- A minha crónica na Ler, dedicada a Rafael Marques, autor de "Diamantes de Sangue", livro que tanto irritou um grupo de generais angolanos.
No coração do Inimigo
Quando o conheci, no início dos anos noventa, em Luanda, ele era um rapaz tímido, que acabava de descobrir o teatro e a poesia. Lembro-me de o ver na primeira fila do Teatro Elinga, para assistir a uma encenação do Equus, do Peter Shaffer, da responsabilidade de Maria João Gonot – hoje, Maria João Moises Ronildo Ganga Apareceu tantas vezes para ver a peça, e sempre tão concentrado, demonstrando um tal interesse, que a Maria João acabou por o abordar. Foi ela, creio, quem nos apresentou. Três ou quatro anos mais tarde voltei a encontrá-lo,em Portugal, como ator do Elinga. Sei disso porque comecei a escrever um diário em 1995, e dei com o nome dele numa entrada, a 13 de Junho: “Fui almoçar com o Rafael Marques, jovem jornalista e ator angolano que estará esta noite, na Malaposta, com o grupo Elinga. Escutar alguém como ele, tão jovem, falar de Angola, a Angola real, com tanta coragem, e com tanta verdade, causa-me ao mesmo tempo admiração e desgosto”.
A 26 de Junho de 1998 almocei no restaurante da Piscina de Alvalade, em Luanda, com o jornalista da Lusa, Eduardo Lobão. Em Angola viviam-se tempos de ansiedade: “Fui entrevistado, de manhã, pelo Sena Santos, para a Antena Um. Falei sobre a situação tensa que se vive aqui em Luanda – estamos todos à espera da guerra”, escrevi no meu diario. Lobão contou-me que estivera no dia anterior no Andulo, pequena cidade do interior, controlada pela guerrilha. Um sujeito branco, responsável pela manutenção da pista, contou-lhe que, três dias antes, um OVNI, com quatrocentos metros de diâmetro, flutuara por ali durante breves instantes. Lobão estava cansado. Queria regressar a Portugal. Ainda antes de terminarmos o almoço apareceu Rafael Marques na companhia de duas jovens norte-americanas. Ofereceu-me um livro de poesia que acabara de publicar. O título agradou-me: “No Coração do Inimigo“.

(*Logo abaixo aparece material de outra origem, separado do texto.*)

# LJP006 A375 24H-saracatinib-10

Organism: Homo sapiens
Source: Enrichr library LINCS L1000 Chem Pert
Set type: genes differentially expressed after treatment with a drug or compound
Resource: https://clue.io/

Up-regulated or higher (89):
ACAT2, ALDH1A1, ALDOC, ASS1, C14orf132, C1R, C1S, C3, CA12, CDKN1A, CEMIP, CEMIP2, CFB, CYP51A1, DEPTOR, DHCR24, DHCR7, EBP, ELOVL6, ERG28, FADS1, FADS2, FDFT1, FDPS, FTH1,
GABARAPL1, GLUL, GPNMB, GRB7, HLA-DMA, HLA-DPA1, HLA-DPB1, HLA-DQA1, HLA-DQB1, HLA-DRA, HMGCR, HMGCS1, HSD17B7, IDH1, IDI1, IFITM1, IFITM2, IGFBP3, INSIG1, KAZN, LDLR, LGALS8, LIPA, LPIN1, LSS,
MEIS1, MOXD1, MSMO1, MTSS1, MVP, NEU1, NPIPB3, NR4A2, NSDHL, NUPR1, ORAI3, PHYH, PNPLA3, QPRT, RBP1, RETREG1, RHOV, SC5D, SCARB1, SCD, SIK1, SLC1A4, SLC2A3, SLC2A6, SPON2,
SQLE, SQSTM1, SREBF2, TGFBR3, TIPARP, TM7SF2, TNFAIP3, TRIM2, TRIM22, TWIST1, VAT1, VEGFA, WIPI1, ZNF331

Down-regulated or lower (68):
S100A9 YKT6 TPX2 COL4A2 HOPX IGFBP7 TPM1 PLAT TMSB15A COL4A6 MAP7 ITGA6 GJA1 RRM2 NCAPG2 PRC1 H2BC8 BIRC5 JCHAIN AZGP1 ZWINT CENPU CDKN3 POLE2 MEF2C
GPM6A PAICS CCNA2 CRIM1 PCLAF CDK1 FABP4 SH3BGRL GATA3 TPBG ASPM COL5A1 HMGA2 TLR4 GINS2 FSTL1 RAD51AP1 MKI67 LTF TDO2 KRT7 SLC38A1 CKS1B CTNNAL1 TYMS
LPL COL4A1 ELANE FHL1 CCNE2 KIF14 DLGAP5 HES1 H1-2 ARHGDIB S100A8 BUB1 FLNB HS3ST1 STX1A F2RL1 MSH2 TACSTD2
# CRCGN015_MCF10A_48H:A03

Organism: Homo sapiens
Source: Harmonizome dataset Carcinogenome Chemical Perturbation Carcinogenicity Signatures
Set type: small molecule perturbation
Association: gene-small molecule perturbation associations by differential expression of gene following small molecule perturbation
Measurement: gene expression by L1000 assay

DMSO perturbation at 48 h in MCF10A (Carcinogenome)

Increased expression (37):
- DNAJB2 (DnaJ heat shock protein family (Hsp40) member B2)
- CCNA1 (cyclin A1)
- ABCF1 (ATP binding cassette subfamily F member 1)
- PSRC1 (proline and serine rich coiled-coil 1)
- LORICRIN (loricrin cornified envelope precursor protein)
- MOSPD1 (motile sperm domain containing 1)
- RTL8A (retrotransposon Gag like 8A)
- PPOX (protoporphyrinogen oxidase)
- TMEM45A (transmembrane protein 45A)
- MTX2 (metaxin 2)
- FLG (filaggrin)
- SAE1 (SUMO1 activating enzyme subunit 1)
- LSM6 (LSM6 homolog, U6 small nuclear RNA and mRNA degradation associated)
- TUBA4B (tubulin alpha 4b)
- NHEJ1 (non-homologous end joining factor 1)
- LCE2B (late cornified envelope 2B)
- DNAJC5 (DnaJ heat shock protein family (Hsp40) member C5)
- AIFM1 (apoptosis inducing factor mitochondria associated 1)
- CFAP45 (cilia and flagella associated protein 45)
- CDSN (corneodesmosin)
- IFT57 (intraflagellar transport 57)
- ZSCAN16 (zinc finger and SCAN domain containing 16)
- EFNA4 (ephrin A4)
- ZNF239 (zinc finger protein 239)
- PARP16 (poly(ADP-ribose) polymerase family member 16)
- MMS19 (MMS19 cytosolic iron-sulfur assembly component)
- RAB17 (RAB17, member RAS oncogene family)
- SMAP1 (small ArfGAP 1)
- CHAC1 (ChaC glutathione specific gamma-glutamylcyclotransferase 1)
- KRT2 (keratin 2)
- SMIM40 (small integral membrane protein 40)
- PANK2 (pantothenate kinase 2)
- TTC23 (tetratricopeptide repeat domain 23)
- DTD1 (D-aminoacyl-tRNA deacylase 1)
- GMCL1 (germ cell-less 1, spermatogenesis associated)
- IDH3B (isocitrate dehydrogenase (NAD(+)) 3 non-catalytic subunit beta)
- DSG1 (desmoglein 1)

Decreased expression (63):
DUSP6, UFM1, CCNB1, S100A8, EIF5, STXBP2, OAT, SYPL1, RB1, DUSP3, HIPK3, CTSB, ZMYM5, GRB2, CERT1, BAG5, SAP18, VAT1, DNAJC3, RFC3, ZEB2, KLC1, ELOF1, LNPEP, RSRC1,
TRAPPC13, PIK3R1, KRR1, RCOR1, FAM169A, ATP6V1B2, GPHN, HERPUD1, NUDT15, PUF60, RNF19A, XPO7, UBE2W, LOC102724594, DHFR, TRIM25, CANT1, EZH2, IPO8, MED4, ZKSCAN1, GPALPP1, TPM3, MTMR6, DMAC2L,
CBL, CYTH3, COG5, MDM2, PALM2AKAP2, CSF3R, MRPS31, SERINC5, MSH3, TNIP1, TGFBR1, RHOH, SMG1
Set: LIN28B HEK293T knockdown GSE44568
Species: Homo sapiens
Database: Enrichr library RNA-Seq Disease Gene and Drug Signatures from GEO
Study: GSE44568
Set type: genes differentially expressed between conditions of a GEO RNA-seq study
Resource: http://www.ncbi.nlm.nih.gov/geo/

Up-regulated or higher (498):
GSTP1P1, F8A3, RP11-166B2, SPDYC, OSGIN1, RP11-425L10, SCCPDH, CWC15, HTR1A, CCNB3, SMIM22, TRAF5, NHP2, AC017035, SND1, SMOC1, SNHG32, ERC1, RP1-241P17, MTND4P12, AC016727, PRDX4, AL589743, CCNA2, E2F6P1,
HEY1, TAS2R63P, PTPN3, SLC25A47P1, MTND3P13, NGRN, SLC25A40, BBS12, ADAM11, RP11-479G22, CEACAM7, GAREM2, PHPT1, RP11-63K6, COL17A1, RGS12, RPL21P5, CTD-2073O6, OR11G2, RPS6KB2, OSBPL9P3, TRIM74, STK11IP, COQ8A, ENC1,
CIRSR, GSTM3P2, PTGDR2, DDX18P5, PGRMC2, CCDC125, RPS6, MAP3K3, RPL17, LCMT2, MAPK12, NSD1, FBXL21P, ADAM23, RP11-1217F2, AC016700, ART4, MT-CO2, KCNN4, RPL22P19, U2AF1, ZBTB22, H3P4, NAGS, CHSY1,
THAP4, SCGB1D5P, MT-ND1, MRS2, RALGPS2, SETP9, TUT4, PIF1, HRC, DNAJC19P9, BMS1P2, SCAPER, RAB42, PRDX2P2, NANOG, AP000354, POLL, SLC25A38, PCYOX1, AC006077, MIB2, PTGES3P4, RPL7AP7, RP11-552E4, AC099535,
TBC1D13, GOLGA2P8, ZNF883, MTND2P5, RP11-793H13, CT45A6, LRCH1, CALM2P1, RP11-368N21, RP11-421E17, NOP56, ZNF75A, RPL13A, MRPS35P2, FATE1, INO80B-WBP1, RP11-169K17, RP11-480D4, RPL21P71, RPS4XP21, CST9LP2, MGAT2P2, RP11-312J18, HNRNPA1, PI4KAP2,
CTD-2026G22, UFD1, AC017083, GRM4, AL355480, USP37, CCND3P2, MT-ND5, RP5-1061H20, RP11-423H2, LPIN2, THEM6, PEAK3, AC103563, FOXD4L3, STK40, ADAM2, FAM120AOS, SPDYE16, BMPER, INS-IGF2, TAF1D, DNAJC7, RP11-795A2, NFS1,
TRIP6, FBLIM1, KRT17, ZNRF2, RPL7L1P11, ZNHIT1, RP13-39P12, AP000797, RP11-1212A22, EBF4, LCA5, ARSB, RBMX, RP13-644M16, RP11-366M4, WBP1LP5, KRT17P8, ARPC4, CEACAM19, RETREG2, RP11-640M9, ERBB2, MTND2P22, RGCC, NRIP3,
UBALD1, ZNF37BP, OR11H6, RP11-555H23, OSTM1, SMIM8, GAPDHP74, GALNT17, MTND2P28, NIBAN1, PCSK1N, TRAJ11, CHRNG, CUL1, HGFAC, OR11M1P, CALB2, RP5-1142J19, OR52K1, SCG3, RGS17, TMC5, MRPS5, IGHVIII-76-1, FAM131A,
PRDM6, CIDECP1, C18orf54, RP11-641C17, CEBPE, SFR1, PSTK, RPL23AP12, RANGAP1, SCAMP2, RP11-7F18, MTND3P23, SMIM14, MRPS21P3, RP1-206D15, OR10V2P, QTMAN, UAP1L1, COL5A2, RP11-554D14, PTCRA, ZNF404, RP11-367E12, KCNK2, HTT,
STK25, CHRNA7, SLC35E1, RPL7L1P8, HINT3, KCTD1, SF3B5, INSM1, TRMT112P7, CCNL1, AP000593, HNRNPA1P37, CCNG2P1, HTR5BP, MGST1, AC098614, ZBTB37, SLC25A31, RANBP10, RP11-686G8, C19orf53, TRAJ2, AP000438, LAX1, NFYB,
NSUN3, KRT18P22, ZNF416, OR10R1P, NDUFC2, SCAND3, LRIT1, RP11-241N4, OSTCP1, RP11-642E20, SMIM10L2A, TRIML2, EXOSC7, STK33, HNRNPA1P15, OSBPL6, MT-CYB, NRROS, GOLGA2P10, RP11-684B20, TRADD, IGKV1D-32, ADAMTS17, DNHD1, RP11-164C12,
HIC2, AD000091, ZBTB12BP, RALB, RP11-797J4, PHYKPL, RP11-316E14, PICALM, ZNF962P, RP11-241F15, BNIP3P1, SPECC1, ZBED10P, PCNPP1, RP13-198D9, GSTA9P, RP11-244E17, FOCAD, RPS2, OR52S1P, ZNF385D, TBC1D21, EAF2, RP11-11L12, NSMCE1,
MAP7, EIF4A1, AL356585, RGP1, LRP1B, HOOK3, RP13-512J5, FAM3A, KCNS2, BMS1P10, CBY2, SAMTOR, TAX1BP3, CTD-2021A8, PRELID1P3, RP11-245G13, ZBTB44, USP25, CALML6, RP11-1236K1, CEACAMP5, CCL4, ADAM3B, GAPDHP66, HNRNPA1P22,
RP11-1223D19, LSR, NDUFAF8, LCE3D, POLD2, AC005740, WBP1L, THOC1, U66059, CUL7, RP13-582O9, TMEM45A, RP11-311D14, MAP4, KRT18P15, RPS4XP8, THAP12P4, RP11-638O6, COL6A6, THBS1, BAX, FBN3, PTCH1, CTD-2037K23, UBAP2,
TMEM39A, AC016831, CCAR1, HTR2C, NANOS2, HOXA9, KCNMB1, RP13-34L8, ECE1, RP5-1106H14, HNRNPA1P3, MTRNR2L6, INTS3, RP11-556O9, GOLGA6C, TVP23C-CDRT4, DDO, WDFY4, RANP7, WDR70, RPL7AP58, TEKTIP1, OR52E8, H3C13, SIRAL2,
AC104451, RP11-428P16, CALD1, ZMYM2, SPDYE2B, FOSB, PTGES, CLEC17A, AC104304, RP11-480N24, OSBPL3, ARRB1, DDX1, SCIMP, TRIM24, EML1, RP11-79E3, HHIPL1, CADM1, PCNX3, AC006022, DDX11L2, AL365273, SF3A2, ENKD1,
INPP5B, IGKJ3, CHRM5, MT-ND4, NANOGP3, TPBG, ZNF90P2, FOXB2, IGKV1-27, MAP3K10, DNASE1L1, RP11-168J18, PPP5D1P, TRAPPC4, GAS2L1P1, UBA52P6, MRPS31P4, RGR, CTD-2057J6, RP11-313I2, RPS6P22, PRELID3BP11, AKT3, B3GNT8, RP11-481K9,
ZNF445, CSRP3, LRFN4, RP11-167N24, DZIP1, ECHDC2, GTF2F2, CTXN3, EMP3, RP11-68D16, HIGD1AP10, HYCC1, NID2, RP11-680L20, RP1-225L15, CSTP1, FAM13B, USP18, AC005794, IGKV1-8, MRPS25, AC129778, CHST2, DNAJC28, CST4,
MT-CO1, AL162151, ZNF428, LRRC8D, CDC50CP, GNRH2, TMEM107, RP1-212G6, GATA1, RABGGTB, COL4A1, RP11-365P13, USP44, H3-7, AP000648, RPL7AP30, FBXL14, TMEM59, RP11-314A15, TATDN1, TRMT11, CDY7P, USP32, ZYG11B, LCE1F,
RP1-22N22, LOXL2, NEB, COL23A1, RP5-1087E8, MTRNR2L12, MGAT5B, RP5-1120P11, RP11-428G5, DDHD2, PDCD10, RP11-368J22, SLC25A53, FOXG1, RP11-552J9, OR52N2, F8A1, TMEM52B, POLR1E, MTND2P30, POLE3, ARSH, RPL23A

Down-regulated or lower (498):
AC005740 AC005794 AC006022 AC016700 AC016727 AC016831 AC017035 AC017083 AC098614 AC099535 AC103563 AC104304 AC104451 ACACA AD000091 ADAM11 ADAM2 ADAM23 ADAM3B AGAP3 AIG1 AL162151 AL354828 AL355480 AL356585
AL365273 AP000354 AP000438 AP000593 AP000648 ARPC4 ARRB1 ARSB ARSG ARSH ART4 ASB1 B3GNT8 BAIAP2 BCLAF1 BICC1 BLOC1S6 BMPER BMS1P10 BMS1P2 BNIP3P1 C18orf54 C19orf25 C19orf48P C19orf53
C8orf44 CADM1 CALB2 CALD1 CALM2P1 CBY2 CCL4 CCNA2 CCNB3 CCNC CCND3P2 CCNG2P1 CCPG1 CDC27 CDC50CP CDY7P CEACAM19 CEACAM7 CEACAMP5 CEBPE CEP350 CGRRF1 CHI3L1 CHRM5 CHRNA7
CHRNG CHST12 CHST2 CILK1 COL17A1 COL23A1 COL4A1 COL5A2 COQ6 COQ8A CSRP3 CST4 CST9LP2 CSTP1 CT45A6 CTD-2021A8 CTD-2026G22 CTD-2037K23 CTD-2057J6 CTD-2073O6 CTXN3 CUL1 CUL7 CWC15 DDHD2
DDO DDX1 DDX11L2 DDX17 DEK DESI1 DNAJC19P9 DNAJC28 DNAJC7 DNASE1L1 DNHD1 DOC2A DPP7 DTD1 DYM E2F6P1 EAF2 EBF4 ECE1 ECHDC2 EEF1A1 EGLN2 EIF3H EIF4A2 EML1
EMP3 ENC1 ENKD1 EPOR EXOSC8 FAM120AOS FAM131A FATE1 FBLIM1 FBN3 FBXL14 FBXL21P FCGR2A FOCAD FOSB FOXB2 FOXD4L3 FOXG1 G3BP1 GALNT17 GALNT9 GAPDHP66 GAPDHP74 GAREM2 GAS2L1P1
GATA1 GEN1 GNL3 GNPTAB GNRH2 GOLGA2P10 GOLGA2P8 GOLGA6C GPNMB GSTA9P GSTM3P2 GSTP1P1 H2AC11 HBA2 HDLBP HEY1 HGFAC HHIPL1 HIC2 HIGD1AP10 HNRNPA1 HNRNPA1P15 HNRNPA1P22 HNRNPA1P3 HNRNPA1P37
HTR1A HTR2C HTR5BP HTT HYCC1 ID3 IGDCC3 IGHVIII-76-1 IGKJ3 IGKV1-27 IGKV1-8 INO80B-WBP1 INPP5B INS-IGF2 INSM1 INTS3 IPO8 KCNK2 KCNMB1 KCNN4 KCNS2 KCTD1 KLHDC10 KRT17 KRT17P8
KRT18P15 KRT18P22 LAX1 LCA5 LCE1F LCE3D LIMA1 LPIN2 LRCH1 LRFN4 LRIT1 LRP1B LSM5 MAP1B MAP2K4 MAP3K10 MAP3K3 MAP4 MAP7 MAPK12 ME2 MGAT2P2 MGAT5B MGST1 MIB2
MORN3 MPLKIP MRPS21P3 MRPS25 MRPS31P4 MRPS35P2 MT-CO3 MT-ND2 MT-ND4L MTCO1P42 MTCO3P12 MTND1P10 MTND2P22 MTND2P30 MTND2P5 MTND3P13 MTND3P23 MTRNR2L8 MYBBP1A MYH10 NAA60 NADK NAGS NANOG NANOGP3
NANOS2 NDUFAF8 NFRKB NFS1 NFYB NGRN NHP2 NKTR NPM1P14 NRIP3 NRROS NSD1 NSMCE1 NSMCE3 OR10R1P OR10V2P OR11G2 OR11H6 OR11M1P OR52E8 OR52K1 OR52N2 OR52S1P OSBPL3 OSBPL9P3
OSGIN1 OSTCP1 P2RX5-TAX1BP3 PCDHB13 PCNPP1 PCNX3 PCSK1N PCYOX1 PEAK3 PHACTR1 PHPT1 PHYKPL PI4KAP2 PICALM PIF1 PLCXD1 POLD2 POLE3 POLL POLR1E PRAM1 PRDM6 PRDX2P2 PRDX4 PRELID1P3
PRRC2C PRRG4 PSMG3 PTCH1 PTCRA PTGDR2 PTGES QTMAN RACK1 RAD21 RALB RALGPS2 RANBP10 RANGAP1 RANP7 RETREG2 REX1BD RGCC RGP1 RGR RGS17 RIBC1 RP1-206D15 RP1-212G6 RP1-225L15
RP1-22N22 RP11-1023L17 RP11-11L12 RP11-1212A22 RP11-1217F2 RP11-1223D19 RP11-164C12 RP11-166B2 RP11-167N24 RP11-168J18 RP11-169K17 RP11-241F15 RP11-241N4 RP11-244E17 RP11-245G13 RP11-311D14 RP11-312J18 RP11-313I2 RP11-314A15 RP11-365P13 RP11-366M4 RP11-367E12 RP11-368J22 RP11-421E17 RP11-423H2
RP11-425L10 RP11-428G5 RP11-428P16 RP11-479G22 RP11-480D4 RP11-480N24 RP11-481K9 RP11-552E4 RP11-552J9 RP11-554D14 RP11-555H23 RP11-638O6 RP11-63K6 RP11-640M9 RP11-641C17 RP11-680L20 RP11-684B20 RP11-686G8 RP11-68D16 RP11-793H13 RP11-795A2 RP11-797J4 RP11-79E3 RP13-34L8 RP13-39P12
RP13-512J5 RP13-582O9 RP13-644M16 RP5-1061H20 RP5-1087E8 RP5-1106H14 RP5-1120P11 RP5-1142J19 RPL13 RPL21 RPL21P5 RPL21P71 RPL22P19 RPL23 RPL23AP12 RPL3 RPL32 RPL4 RPL7AP30 RPL7AP58 RPL7AP7 RPL7L1P11 RPS3 RPS4XP21 RPS4XP8
RPS6 RPS6KB2 RPS6P22 RPS8 RSKR SAMTOR SCAMP2 SCAPER SCCPDH SCG3 SCGB1D5P SETD1A SETP9 SF3A2 SF3B5 SFR1 SLC25A31 SLC25A34 SLC25A38 SLC25A40 SLC25A47P1 SLC3A1 SMIM10L2A SMIM14 SMIM22
SMIM8 SMOC1 SOBP SPDYC SPDYE16 SPDYE2B SPECC1 SRSF3 STK11IP STK25 STK33 STK40 TAS2R63P TATDN1 TAX1BP3 TBC1D13 TEX35 THAP12P4 THAP4 THBS1 THEM6 TMEM217 TMEM39A TMEM45A TMEM52B
TMEM59 TNKS2 TPK1 TRADD TRAF5 TRAJ11 TRAJ2 TRIM74 TRIML2 TRIP6 TRMT11 TSEN54 U2AF1 U66059 UAP1L1 UBA52P6 USP18 USP25 USP3 USP32 USP37 USP44 VPS13A VPS35L WBP1L
WBP1LP5 WDFY4 WIZ ZBED10P ZBTB12BP ZBTB22 ZBTB37 ZNF222 ZNF283 ZNF37BP ZNF385D ZNF404 ZNF416 ZNF507 ZNF568 ZNF587 ZNF707 ZNF814 ZNF883 ZNF90P2 ZNF962P ZNHIT1 ZNRF2
# CPC004 VCAP 6H-bromhexine hydrochloride-10.0

Organism: Homo sapiens
Source: Enrichr library LINCS L1000 Chem Pert
Set type: genes differentially expressed after treatment with a drug or compound
Resource: https://clue.io/

Up-regulated or higher (21):
PLCB3 DDB2 SMARCA4 EHMT1 AKT1 AKR1C3 EPHX2 CYLD KLK8 BRD4 BNIP3 DNAH17 SKIC2 AKAP13 ASMT DEPDC5 SLC37A4 REEP5 HMOX1 GPATCH1 PPP1R13L

Down-regulated or lower (20):
- AAGAB (alpha and gamma adaptin binding protein)
- ABL1 (ABL proto-oncogene 1, non-receptor tyrosine kinase)
- ACOX1 (acyl-CoA oxidase 1)
- ADCY9 (adenylate cyclase 9)
- ADH5 (alcohol dehydrogenase 5 (class III), chi polypeptide)
- BATF (basic leucine zipper ATF-like transcription factor)
- CA12 (carbonic anhydrase 12)
- CADM4 (cell adhesion molecule 4)
- CASQ2 (calsequestrin 2)
- CEP135 (centrosomal protein 135)
- CHRDL1 (chordin like 1)
- CR2 (complement C3d receptor 2)
- CTTN (cortactin)
- DSG2 (desmoglein 2)
- GNB5 (G protein subunit beta 5)
- MLEC (malectin)
- NAXD (NAD(P)HX dehydratase)
- NOTCH1 (notch receptor 1)
- NPAS1 (neuronal PAS domain protein 1)
- POLD4 (DNA polymerase delta 4, accessory subunit)
Gene set: BB-89-GD49_0.01uM
Species: Homo sapiens
Database: Harmonizome dataset NIBR DRUG-seq U2OS MoA Box Gene Expression Profiles
Description: Dose=0.01uM, phosphodiesterase PDE5A Inhibitors targeting PDE6A, PDE6G, PDE6H, PDE5A (Novartis, 5212)
Link: https://pubchem.ncbi.nlm.nih.gov/compound/5212
Set type: drug perturbation
Association: gene-drug perturbation associations by differential expression of gene following drug perturbation
Measurement: gene expression by RNA-seq

Increased expression (7):
CCDC60, CCT7, KIF5B, SEMA4A, RPS16, COL12A1, EIF5AL1

Decreased expression (17):
CCNL2, MCM3, PRKD2, GLRX5, LRIG3, RFXANK, ZNF592, MACF1, ARHGEF11, CYFIP1, GOLGA7, ECSIT, BMERB1, MED16, KIF2A, ZNF358, HDAC1
Gene set: Genes Down-Regulated In Expression In Mesencephalon Of 24 Mon Ataxin-2 KO Spinocerebellar Ataxia 2 Mice GSE55177
Species: Mus musculus
Database: Enrichr library HDSigDB Mouse 2021
Study: GSE55177
Set type: gene signatures collected for Huntington's disease research
Resource: https://www.hdinhd.org/

Genes (39):
Etnppl Camk2n1 Cit Syt4 Scrt1 Tbc1d4 Fam107a Prxl2c Aldh2 Galnt9 Plxdc1 Kif5b Peli2 Atxn2 Sugct Stac2 Adarb1 Hapln4 Armh4 Camkk2 Kcna1 Lgi3 Nat8l Rpap2 Rgs7bp
Ppp1r3e Sema7a Rab37 Syt2 Scn4b Kcnc3 Rom1 Amhr2 Kcng4 Sptssb Apod Mansc1 Sptlc1 Sh2b3
Organism: Homo sapiens
Source: Enrichr library LINCS L1000 Chem Pert
Set type: genes differentially expressed after treatment with a drug or compound
Resource: https://clue.io/

Up-regulated or higher (52):
ACKR3, ACTA1, ADAMTS1, AEBP1, ALDOC, BAMBI, BHLHE41, C3, CD200, CD24, CDKN1B, CEMIP, CFD, CKM, CLIC5, CLU, COL1A1, CTSK, DLK1, GATA6, GLUL, HSPB8, IL1RN, ISLR, KLK10,
KLK11, KLK6, LPL, MB, MFAP5, MUC16, MYH2, NUPR1, PCOLCE, PPL, PPP1R3C, PTGDS, RAB25, RPS6KA2, S100A1, SDC2, SERPINA5, SFRP4, SLC11A2, SORL1, SOX4, SPRR3, TCF4, TMT1A, TNS1,
TRAF3IP2, VPS28

Down-regulated or lower (47):
EMP3 PLAT FOSL1 SMURF2 UGCG TRIB3 IGF2BP3 F2RL1 PHLDA1 STX1A CD44 ADRB2 EMP1 SLC35G2 PNMA2 PHLDA2 MIR22HG ADORA2B FKBP1A ZFP36L1 DCBLD2 DUSP4 GLIPR1 SLC3A1 TSC22D2
IER3 CCN3 SOX11 MYC MICAL2 TUBB2A DUSP6 PLK2 SLIT2 TRA2A SPRY4 GPM6B DDIT3 CBR3 GNAI1 SRSF7 CHN1 PIP NAV3 MAP1B AZGP1 KLF10

Set: LJP005 MDAMB231 3H-PD-0325901-3.33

Nessa mesma noite o mundo foi informado da morte, num misterioso acidente aéreo, na Costa o Marfim, de Alioune Blondin Beye, representante especial do Secretário Geral das Nações Unidas para Angola. O súbito desaparecimento do principal mediador do processo de paz, um homem exuberante, independente e muito respeitado, não podia deixar de ser entendido como uma coincidência terrível e funesta. Efectivamente, a guerra recomeçaria, meses depois, prolongando-se até à morte de Jonas Savimbi, a 22 de Fevereiro de 2002.
Rafael Marques permaneceu no coração do inimigo. Ao longo dos anos foi ganhando prestígio como jornalista e pesquisador, recolhendo, analisando e divulgando informações sobre corrupção e atentados aos direitos humanos em Angola. Enfrentou, durante todo esse tempo, o ódio do regime de José Eduardo dos Santos. Tem sido insultado e ameaçado em artigos publicados na imprensa angolana. Esteve preso. Foi impedido de viajar e sequestrado por militares e agentes da polícia política. Em determinada ocasião, viajando pelo norte de Angola, enquanto recolhia informação sobre a violência praticada contra garimpeiros ilegais por empresas privadas de segurança, escapou por um triz de um atentado.
O ano passado publicou com a chancela da Tinta da China, “Diamantes de Sangue – Tortura e Corrupção em Angola”. Enquanto escrevo esta crónica, a diretora da Tinta da China, Bárbara Bulhosa, aguarda ser chamada ao Departamento de Investigação e Acção Penal (DIAP), para ser ouvida como arguida num processo-crime aberto em Portugal por generais angolanos visados no livro. Trata-se de um daqueles exercícios de hipocrísia, brutal e arrogante, que nos humilham a todos – cidadãos livres do mundo. Mas, sobretudo, é um gesto que deveria envergonhar os portugueses.
Uma noite, em Luanda, um diplomata português disse a Rafael Marques, em tom de ameaça, que tinha dúvidas de que ele viesse a festejar os quarenta anos. Rafael está agora com 42. Espero que viva o tempo suficiente para ver a democracia triunfar em Angola. Espero que viva o tempo suficiente para ver a cobardia e o cinismo derrotados em Portugal.